We experimentally investigate the effects on scaling of separating/reattaching flows of the ratio δe/h, where δe is the thickness at separation of the incoming boundary layer and h the characteristic cross-stream scale of the flow. In the present study, we propose an original approach based on mean mass entrainment, which is the driving mechanism accounting for the growth of the separated shear layer. The focus is on mass transfer at the Turbulent/Non-Turbulent Interface (TNTI). In particular, the scaling of the TNTI, which is well documented in turbulent boundary layers, is used to trace changes in the scaling properties of the flow. To emphasise the influence of the incoming boundary layer, two geometrically similar, descending ramps with sizeably different heights h but fundamentally similar values of δe are compared. The distribution in space of the TNTI highlights a sizeable footprint of the incoming boundary layer on the separated flow, the scaling of which results of the competition between h and δe. On the basis of a simple mass budget within the neighbourhood of separation, we propose to model this competition by introducing the scaling factor Ch,δ = 1 + δe/h.

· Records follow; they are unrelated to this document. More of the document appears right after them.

Thecc1EG014563, Thecc1EG014608, Thecc1EG014630, Thecc1EG014657, Thecc1EG014680, Thecc1EG014719, Thecc1EG014757, Thecc1EG014785, Thecc1EG014855, Thecc1EG014873, Thecc1EG014925, Thecc1EG014934, Thecc1EG014935, Thecc1EG014945, Thecc1EG015010, Thecc1EG015014, Thecc1EG015028, Thecc1EG015054, Thecc1EG015090, Thecc1EG015116, Thecc1EG015161, Thecc1EG015162, Thecc1EG015202, Thecc1EG015205, Thecc1EG015255,
Thecc1EG015319, Thecc1EG015324, Thecc1EG015342, Thecc1EG015343, Thecc1EG015379, Thecc1EG015413, Thecc1EG015494, Thecc1EG015513, Thecc1EG015543, Thecc1EG015561, Thecc1EG015564, Thecc1EG015612, Thecc1EG015687, Thecc1EG015714, Thecc1EG015717, Thecc1EG015723, Thecc1EG015751, Thecc1EG015753, Thecc1EG015820, Thecc1EG015835, Thecc1EG015936, Thecc1EG015949, Thecc1EG016001, Thecc1EG016010, Thecc1EG016022,
Thecc1EG016059, Thecc1EG016070, Thecc1EG016075, Thecc1EG016078, Thecc1EG016098, Thecc1EG016169, Thecc1EG016170, Thecc1EG016173, Thecc1EG016182, Thecc1EG016186, Thecc1EG016198, Thecc1EG016211, Thecc1EG016308, Thecc1EG016346, Thecc1EG016395, Thecc1EG016396, Thecc1EG016408, Thecc1EG016426, Thecc1EG016500, Thecc1EG016514, Thecc1EG016518, Thecc1EG016550, Thecc1EG016582, Thecc1EG016616, Thecc1EG016637,
Thecc1EG016647, Thecc1EG016655, Thecc1EG016669, Thecc1EG016670, Thecc1EG016675, Thecc1EG016705, Thecc1EG016738, Thecc1EG016785, Thecc1EG016862, Thecc1EG016863, Thecc1EG016885, Thecc1EG016914, Thecc1EG016953, Thecc1EG016955, Thecc1EG016963, Thecc1EG017038, Thecc1EG017061, Thecc1EG017075, Thecc1EG017094, Thecc1EG017203, Thecc1EG017242, Thecc1EG017257, Thecc1EG017284, Thecc1EG017288, Thecc1EG017350,
Thecc1EG017370, Thecc1EG017424, Thecc1EG017511, Thecc1EG017765, Thecc1EG017838, Thecc1EG017924, Thecc1EG017990, Thecc1EG018115, Thecc1EG018122, Thecc1EG018487, Thecc1EG018599, Thecc1EG018655, Thecc1EG018743, Thecc1EG018751, Thecc1EG018774, Thecc1EG018776, Thecc1EG018809, Thecc1EG018814, Thecc1EG018855, Thecc1EG018911, Thecc1EG019044, Thecc1EG019107, Thecc1EG019109, Thecc1EG019116, Thecc1EG019173,
Thecc1EG019177, Thecc1EG019210, Thecc1EG019241, Thecc1EG019279, Thecc1EG019313, Thecc1EG019372, Thecc1EG019400, Thecc1EG019454, Thecc1EG019473, Thecc1EG019500, Thecc1EG019537, Thecc1EG019599, Thecc1EG019682, Thecc1EG019720, Thecc1EG019731, Thecc1EG019756, Thecc1EG019760, Thecc1EG019763, Thecc1EG019764, Thecc1EG019796, Thecc1EG019925, Thecc1EG019973, Thecc1EG020022, Thecc1EG020034, Thecc1EG020035,
Thecc1EG020039, Thecc1EG020040, Thecc1EG020108, Thecc1EG020138, Thecc1EG020266, Thecc1EG020268, Thecc1EG020273, Thecc1EG020332, Thecc1EG020377, Thecc1EG020378, Thecc1EG020395, Thecc1EG020439, Thecc1EG020526, Thecc1EG020527, Thecc1EG020583, Thecc1EG020584, Thecc1EG020586, Thecc1EG020608, Thecc1EG020698, Thecc1EG020704, Thecc1EG020734, Thecc1EG020791, Thecc1EG020792, Thecc1EG020797, Thecc1EG020829,
Thecc1EG020869, Thecc1EG020871, Thecc1EG020885, Thecc1EG020902, Thecc1EG020904, Thecc1EG020927, Thecc1EG020996, Thecc1EG021008, Thecc1EG021098, Thecc1EG021107, Thecc1EG021130, Thecc1EG021133, Thecc1EG021134, Thecc1EG021180, Thecc1EG021221, Thecc1EG021239, Thecc1EG021304, Thecc1EG021355, Thecc1EG021362, Thecc1EG021387, Thecc1EG021413, Thecc1EG021418, Thecc1EG021450, Thecc1EG021578, Thecc1EG021594,
Thecc1EG021622, Thecc1EG021652, Thecc1EG021655, Thecc1EG021682, Thecc1EG021705, Thecc1EG021715, Thecc1EG021733, Thecc1EG021738, Thecc1EG021739, Thecc1EG021811, Thecc1EG021839, Thecc1EG021843, Thecc1EG021873, Thecc1EG021900, Thecc1EG021907, Thecc1EG021910, Thecc1EG021918, Thecc1EG021922, Thecc1EG021944, Thecc1EG021947, Thecc1EG021981, Thecc1EG021986, Thecc1EG022003, Thecc1EG022011, Thecc1EG022017,
Thecc1EG022063, Thecc1EG022068, Thecc1EG022069, Thecc1EG022073, Thecc1EG022078, Thecc1EG022080, Thecc1EG022087, Thecc1EG022105, Thecc1EG022116, Thecc1EG022155, Thecc1EG022157, Thecc1EG022180, Thecc1EG022194, Thecc1EG022198, Thecc1EG022290, Thecc1EG022298, Thecc1EG022301, Thecc1EG022355, Thecc1EG022356, Thecc1EG022364, Thecc1EG022367, Thecc1EG022396, Thecc1EG022397, Thecc1EG022421, Thecc1EG022446,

With this model, we demonstrate that the relationship between shear layer growth and mass entrainment rates established for free shear layers (i.e. δe = 0) might be extended to flows where δe/h > 0. Since many control systems rely on mass entrainment to modify separation properties, our findings suggest that the parameter δe/h needs to be taken into account when choosing the most relevant strategies for controlling or predicting separating/reattaching flows.